_WHAT NEEDS TO BE DONE:_
Retype each entry below precisely as it reads.

------

- chondroitin sulfate E (GalNAc4,6diS-GlcA) proteoglycan [extracellular] → chondroitin sulfate E (GalNAc4,6diS-GlcA) proteoglycan [lysosome]. MAR07556, no gene assigned.
- PA6 [Golgi apparatus] → PA6 [extracellular]. MAR07579, no gene assigned. Closed in the default model.
- PA6 [extracellular] → PA6 [lysosome]. MAR07581, no gene assigned. Closed in the default model.
- n2m2nmasn [Golgi apparatus] ⇌ n2m2nmasn [extracellular]. MAR07583, no gene assigned.
- n2m2nmasn [extracellular] → n2m2nmasn [lysosome]. MAR07584, no gene assigned.
- 2-acetyl-1-alkyl-sn-glycero-3-phosphocholine [cytosol] ⇌ 2-acetyl-1-alkyl-sn-glycero-3-phosphocholine [extracellular]. MAR07608, no gene assigned.
- 1-organyl-2-lyso-sn-glycero-3-phosphocholine [cytosol] → 1-organyl-2-lyso-sn-glycero-3-phosphocholine [extracellular]. MAR07609, no gene assigned. Closed in the default model.
- 3 5-hydroxy-L-tryptophan [cytosol] + 2 ATP [cytosol] + 2 H2O [cytosol] → 3 5-hydroxy-L-tryptophan [extracellular] + 2 ADP [cytosol] + 2 H+ [cytosol] + 2 Pi [cytosol]. MAR07634, encoded by SLC18A1 or SLC18A2.
- 3 adrenaline [cytosol] + 2 ATP [cytosol] + 2 H2O [cytosol] → 2 ADP [cytosol] + 3 adrenaline [extracellular] + 2 H+ [cytosol] + 2 Pi [cytosol]. MAR07635, encoded by SLC18A1 or SLC18A2.
- 1-methylnicotinamide [cytosol] + ATP [cytosol] + H2O [cytosol] → 1-methylnicotinamide [extracellular] + ADP [cytosol] + H+ [cytosol] + Pi [cytosol]. MAR07679, no gene assigned. Closed in the default model.
- 1-methylnicotinamide [cytosol] ⇌ 1-methylnicotinamide [extracellular]. MAR09618, encoded by SLC22A2 or SLC22A1.
- cys-gly [extracellular] + 2 H+ [extracellular] → cys-gly [cytosol] + 2 H+ [cytosol]. MAR07680, encoded by SLC15A1 or SLC15A2. Closed in the default model.
- PNP [cytosol] → PNP [extracellular]. MAR07690, no gene assigned. Closed in the default model.
- ATP [cytosol] + cAMP [cytosol] + H2O [cytosol] → ADP [cytosol] + cAMP [extracellular] + H+ [cytosol] + Pi [cytosol]. MAR07691, encoded by ABCC5 or ABCC11 or ABCC4.
- ATP [cytosol] + cGMP [cytosol] + H2O [cytosol] → ADP [cytosol] + cGMP [extracellular] + H+ [cytosol] + Pi [cytosol]. MAR07692, encoded by ABCC5 or ABCC11 or ABCC4.
- heme [cytosol] ⇌ heme [extracellular]. MAR07735, encoded by SLC46A1. PMID 17129779.
- NAD+ [cytosol] → NAD+ [extracellular]. MAR07774, no gene assigned.
- ADP [cytosol] → ADP [extracellular]. MAR07781, no gene assigned.
- CTP [cytosol] → CTP [extracellular]. MAR07787, no gene assigned. Closed in the default model.
- CO [cytosol] ⇌ CO [extracellular]. MAR07798, no gene assigned.
- ethanolamine [cytosol] ⇌ ethanolamine [extracellular]. MAR07896, no gene assigned.
- ITP [cytosol] → ITP [extracellular]. MAR07898, no gene assigned. Closed in the default model.
- dITP [cytosol] ⇌ dITP [extracellular]. MAR07900, no gene assigned.
- malonate [cytosol] → malonate [extracellular]. MAR07903, no gene assigned. Closed in the default model.
- Na+ [extracellular] + selenate [extracellular] → Na+ [cytosol] + selenate [cytosol]. MAR07904, encoded by SLC13A1. Closed in the default model.
- ADP-ribose [cytosol] ⇌ ADP-ribose [extracellular]. MAR07905, encoded by CD38.
- dihydroneopterin [cytosol] → dihydroneopterin [extracellular]. MAR07906, no gene assigned. Closed in the default model.
- 6beta-hydroxytestosterone [cytosol] → 6beta-hydroxytestosterone [extracellular]. MAR07961, no gene assigned. Closed in the default model.
- ATP [cytosol] + estrone-glucuronide [cytosol] + H2O [cytosol] → ADP [cytosol] + estrone-glucuronide [extracellular] + H+ [cytosol] + Pi [cytosol]. MAR07964, encoded by ABCC3. Closed in the default model.
- androsterone-glucuronide [cytosol] + ATP [cytosol] + H2O [cytosol] → ADP [cytosol] + androsterone-glucuronide [extracellular] + H+ [cytosol] + Pi [cytosol]. MAR07967, encoded by ABCC1.
- 5alpha-dihydrotestosterone-sulfate [cytosol] → 5alpha-dihydrotestosterone-sulfate [extracellular]. MAR07975, no gene assigned. Closed in the default model.
- testosterone sulfate [cytosol] → testosterone sulfate [extracellular]. MAR07979, no gene assigned. Closed in the default model.
- ATP [cytosol] + etiocholan-3alpha-ol-17-one 3-glucuronide [cytosol] + H2O [cytosol] → ADP [cytosol] + etiocholan-3alpha-ol-17-one 3-glucuronide [extracellular] + H+ [cytosol] + Pi [cytosol]. MAR07982, encoded by ABCC1.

------

_ANSWER TO THE EXERCISE:_
- chondroitin sulfate E (GalNAc4,6diS-GlcA) proteoglycan [extracellular] → chondroitin sulfate E (GalNAc4,6diS-GlcA) proteoglycan [lysosome]. MAR07556, no gene assigned.
- PA6 [Golgi apparatus] → PA6 [extracellular]. MAR07579, no gene assigned. Closed in the default model.
- PA6 [extracellular] → PA6 [lysosome]. MAR07581, no gene assigned. Closed in the default model.
- n2m2nmasn [Golgi apparatus] ⇌ n2m2nmasn [extracellular]. MAR07583, no gene assigned.
- n2m2nmasn [extracellular] → n2m2nmasn [lysosome]. MAR07584, no gene assigned.
- 2-acetyl-1-alkyl-sn-glycero-3-phosphocholine [cytosol] ⇌ 2-acetyl-1-alkyl-sn-glycero-3-phosphocholine [extracellular]. MAR07608, no gene assigned.
- 1-organyl-2-lyso-sn-glycero-3-phosphocholine [cytosol] → 1-organyl-2-lyso-sn-glycero-3-phosphocholine [extracellular]. MAR07609, no gene assigned. Closed in the default model.
- 3 5-hydroxy-L-tryptophan [cytosol] + 2 ATP [cytosol] + 2 H2O [cytosol] → 3 5-hydroxy-L-tryptophan [extracellular] + 2 ADP [cytosol] + 2 H+ [cytosol] + 2 Pi [cytosol]. MAR07634, encoded by SLC18A1 or SLC18A2.
- 3 adrenaline [cytosol] + 2 ATP [cytosol] + 2 H2O [cytosol] → 2 ADP [cytosol] + 3 adrenaline [extracellular] + 2 H+ [cytosol] + 2 Pi [cytosol]. MAR07635, encoded by SLC18A1 or SLC18A2.
- 1-methylnicotinamide [cytosol] + ATP [cytosol] + H2O [cytosol] → 1-methylnicotinamide [extracellular] + ADP [cytosol] + H+ [cytosol] + Pi [cytosol]. MAR07679, no gene assigned. Closed in the default model.
- 1-methylnicotinamide [cytosol] ⇌ 1-methylnicotinamide [extracellular]. MAR09618, encoded by SLC22A2 or SLC22A1.
- cys-gly [extracellular] + 2 H+ [extracellular] → cys-gly [cytosol] + 2 H+ [cytosol]. MAR07680, encoded by SLC15A1 or SLC15A2. Closed in the default model.
- PNP [cytosol] → PNP [extracellular]. MAR07690, no gene assigned. Closed in the default model.
- ATP [cytosol] + cAMP [cytosol] + H2O [cytosol] → ADP [cytosol] + cAMP [extracellular] + H+ [cytosol] + Pi [cytosol]. MAR07691, encoded by ABCC5 or ABCC11 or ABCC4.
- ATP [cytosol] + cGMP [cytosol] + H2O [cytosol] → ADP [cytosol] + cGMP [extracellular] + H+ [cytosol] + Pi [cytosol]. MAR07692, encoded by ABCC5 or ABCC11 or ABCC4.
- heme [cytosol] ⇌ heme [extracellular]. MAR07735, encoded by SLC46A1. PMID 17129779.
- NAD+ [cytosol] → NAD+ [extracellular]. MAR07774, no gene assigned.
- ADP [cytosol] → ADP [extracellular]. MAR07781, no gene assigned.
- CTP [cytosol] → CTP [extracellular]. MAR07787, no gene assigned. Closed in the default model.
- CO [cytosol] ⇌ CO [extracellular]. MAR07798, no gene assigned.
- ethanolamine [cytosol] ⇌ ethanolamine [extracellular]. MAR07896, no gene assigned.
- ITP [cytosol] → ITP [extracellular]. MAR07898, no gene assigned. Closed in the default model.
- dITP [cytosol] ⇌ dITP [extracellular]. MAR07900, no gene assigned.
- malonate [cytosol] → malonate [extracellular]. MAR07903, no gene assigned. Closed in the default model.
- Na+ [extracellular] + selenate [extracellular] → Na+ [cytosol] + selenate [cytosol]. MAR07904, encoded by SLC13A1. Closed in the default model.
- ADP-ribose [cytosol] ⇌ ADP-ribose [extracellular]. MAR07905, encoded by CD38.
- dihydroneopterin [cytosol] → dihydroneopterin [extracellular]. MAR07906, no gene assigned. Closed in the default model.
- 6beta-hydroxytestosterone [cytosol] → 6beta-hydroxytestosterone [extracellular]. MAR07961, no gene assigned. Closed in the default model.
- ATP [cytosol] + estrone-glucuronide [cytosol] + H2O [cytosol] → ADP [cytosol] + estrone-glucuronide [extracellular] + H+ [cytosol] + Pi [cytosol]. MAR07964, encoded by ABCC3. Closed in the default model.
- androsterone-glucuronide [cytosol] + ATP [cytosol] + H2O [cytosol] → ADP [cytosol] + androsterone-glucuronide [extracellular] + H+ [cytosol] + Pi [cytosol]. MAR07967, encoded by ABCC1.
- 5alpha-dihydrotestosterone-sulfate [cytosol] → 5alpha-dihydrotestosterone-sulfate [extracellular]. MAR07975, no gene assigned. Closed in the default model.
- testosterone sulfate [cytosol] → testosterone sulfate [extracellular]. MAR07979, no gene assigned. Closed in the default model.
- ATP [cytosol] + etiocholan-3alpha-ol-17-one 3-glucuronide [cytosol] + H2O [cytosol] → ADP [cytosol] + etiocholan-3alpha-ol-17-one 3-glucuronide [extracellular] + H+ [cytosol] + Pi [cytosol]. MAR07982, encoded by ABCC1.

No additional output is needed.